Related article: Untrusted Builds

Project Isolation

TeamCity build configurations can use two types of dependencies to interact with other configurations:

These dependencies are set up in upstream configurations, which means administrators of other TeamCity projects can add dependencies on your configurations. If your project contains sensitive configurations that should not be triggered by or provide artifacts to external projects, use the Project Isolation settings to restrict access.

Related article: Securing Configurations

SSH Keys

This section allows you to upload (or generate new) private keys. These keys allow build configurations to check out repositories using SSH protocol.

Related article: SSH Keys Management

Report Tabs

If your reporting tool produces reports in HTML format, you can extend TeamCity with a custom tab to show the information provided by the third-party reporting tool.

Related article: Including Third-Party Reports in the Build Results

Usages Report

This tab is hidden by default and appears when you check which entities depend on a specific TeamCity object. It helps you see where the object is used and understand which parts of your CI workflow might be affected if you edit or delete it.

  • VCS roots — roots show the View usages link on their settings pages and inside the VCS Roots table. Click this link to view all build configurations to which this root is attached.

    Usages report for a VCS root
  • Templates — click the Usage tab of template settings to view all configurations that are based on this template, and all projects that use this template as a default one.
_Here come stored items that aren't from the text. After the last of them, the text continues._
UMP biosynthesis via de novo pathway in Massilia eburnea

Class: Pyrimidine metabolism. Proteins placed by automatic annotation (unreviewed entries).

Sub-pathway: (S)-dihydroorotate from bicarbonate
Step 1 of 3: carbamoyl-phosphate synthase (glutamine-hydrolyzing) (EC 6.3.5.5); glutaminase (EC 3.5.1.2). Genes: carA (GM658_00350, A0A6L6QB58), carA (GM658_25925, A0A6L6QNQ6)
  hydrogencarbonate + L-glutamine + 2 ATP + H2O = carbamoyl phosphate + L-glutamate + 2 ADP + phosphate + 2 H(+) [RHEA:18633]
  L-glutamine + H2O = L-glutamate + NH4(+) [RHEA:15889]
Step 1 of 3: carbamoyl-phosphate synthase (glutamine-hydrolyzing) (EC 6.3.5.5); carbamoyl-phosphate synthase (ammonia) (EC 6.3.4.16). Genes: carB (GM658_00345, A0A6L6QB68), carB (GM658_25930, A0A6L6QNX1)
  hydrogencarbonate + L-glutamine + 2 ATP + H2O = carbamoyl phosphate + L-glutamate + 2 ADP + phosphate + 2 H(+) [RHEA:18633]
  hydrogencarbonate + NH4(+) + 2 ATP = carbamoyl phosphate + 2 ADP + phosphate + 2 H(+) [RHEA:18029]
Step 2 of 3: aspartate carbamoyltransferase (EC 2.1.3.2). Genes: pyrB (GM658_06925, A0A6L6QDR3)
  carbamoyl phosphate + L-aspartate = N-carbamoyl-L-aspartate + phosphate + H(+) [RHEA:20013]
Step 3 of 3: dihydroorotase (EC 3.5.2.3). Genes: pyrC (GM658_17030, A0A6L6QL42)
  (S)-dihydroorotate + H2O = N-carbamoyl-L-aspartate + H(+) [RHEA:24296]

Sub-pathway: orotate from (S)-dihydroorotate (quinone route)
Step 1 of 1: dihydroorotate dehydrogenase (quinone) (EC 1.3.5.2). Genes: pyrD (GM658_10230, A0A6L6QFI3)
  (S)-dihydroorotate + a quinone = orotate + a quinol [RHEA:30187]

Sub-pathway: UMP from orotate
Step 1 of 2: orotate phosphoribosyltransferase (EC 2.4.2.10). Genes: pyrE (GM658_16775, A0A6L6QIP8)
  orotidine 5'-phosphate + diphosphate = orotate + 5-phospho-alpha-D-ribose 1-diphosphate [RHEA:10380]
Step 2 of 2: orotidine-5'-phosphate decarboxylase (EC 4.1.1.23). Genes: pyrF (GM658_20635, A0A6L6QKM1)
  orotidine 5'-phosphate + H(+) = UMP + CO2 [RHEA:11596]
UMP biosynthesis via de novo pathway in Capsella rubella

Class: Pyrimidine metabolism. Proteins placed by automatic annotation (unreviewed entries).

Sub-pathway: (S)-dihydroorotate from bicarbonate
Step 1 of 3: carbamoyl-phosphate synthase (ammonia) (EC 6.3.4.16). Genes: CARUB_v10008125mg (R0IAT9)
  hydrogencarbonate + NH4(+) + 2 ATP = carbamoyl phosphate + 2 ADP + phosphate + 2 H(+) [RHEA:18029]
Step 2 of 3: aspartate carbamoyltransferase (EC 2.1.3.2). Genes: CARUB_v10013880mg (R0G5R4)
  carbamoyl phosphate + L-aspartate = N-carbamoyl-L-aspartate + phosphate + H(+) [RHEA:20013]
Step 3 of 3: dihydroorotase (EC 3.5.2.3). Genes: CARUB_v10004941mg (R0GIR1), CARUB_v10009450mg (R0GQD6)
  (S)-dihydroorotate + H2O = N-carbamoyl-L-aspartate + H(+) [RHEA:24296]

Sub-pathway: orotate from (S)-dihydroorotate (quinone route)
Step 1 of 1: dihydroorotate dehydrogenase (quinone) (EC 1.3.5.2). Genes: CARUB_v10000920mg (R0GUN3)
  (S)-dihydroorotate + a quinone = orotate + a quinol [RHEA:30187]

Sub-pathway: UMP from orotate
Step 2 of 2: orotidine-5'-phosphate decarboxylase (EC 4.1.1.23); orotate phosphoribosyltransferase (EC 2.4.2.10). Genes: CARUB_v10017157mg (R0FPD5)
  orotidine 5'-phosphate + H(+) = UMP + CO2 [RHEA:11596]
  orotidine 5'-phosphate + diphosphate = orotate + 5-phospho-alpha-D-ribose 1-diphosphate [RHEA:10380]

    Usages report for a template
  • Build configurations — click the Usage tab of configurations settings to view all configurations dependent on this one. Dependent configurations are those that have snapshot and/or artifact dependencies on this configuration.

Related articles: Configuring VCS Roots | Build Configuration Template | Build Configuration Dependencies

Clean-up Rules

TeamCity periodically performs a server-wide cleanup to remove outdated data: obsolete builds, their artifacts, build caches, and more. This scheduled activity is configured on the Admin | Clean-up Settings page. The Clean-up Rules section allows you to set up per-project rules that override global settings.

Related article: TeamCity Data Clean-Up

Shared Resources

The Shared Resources feature allows limiting concurrently running builds using an external (to the CI server) resource, for example, a test database, or a server with a limited number of connections.

Related article: Shared Resources

NuGet Feed

If you want to publish your NuGet packages to a limited audience (for example, to use them internally), you can use TeamCity as a NuGet feed. You can configure multiple NuGet feeds for a TeamCity project.

The built-in TeamCity NuGet feed supports v1, v2, and v3 API versions.

Related article: Using TeamCity as NuGet Feed

Suggestions

This tab shows automatic TeamCity suggestions that aim to resolve active health reports.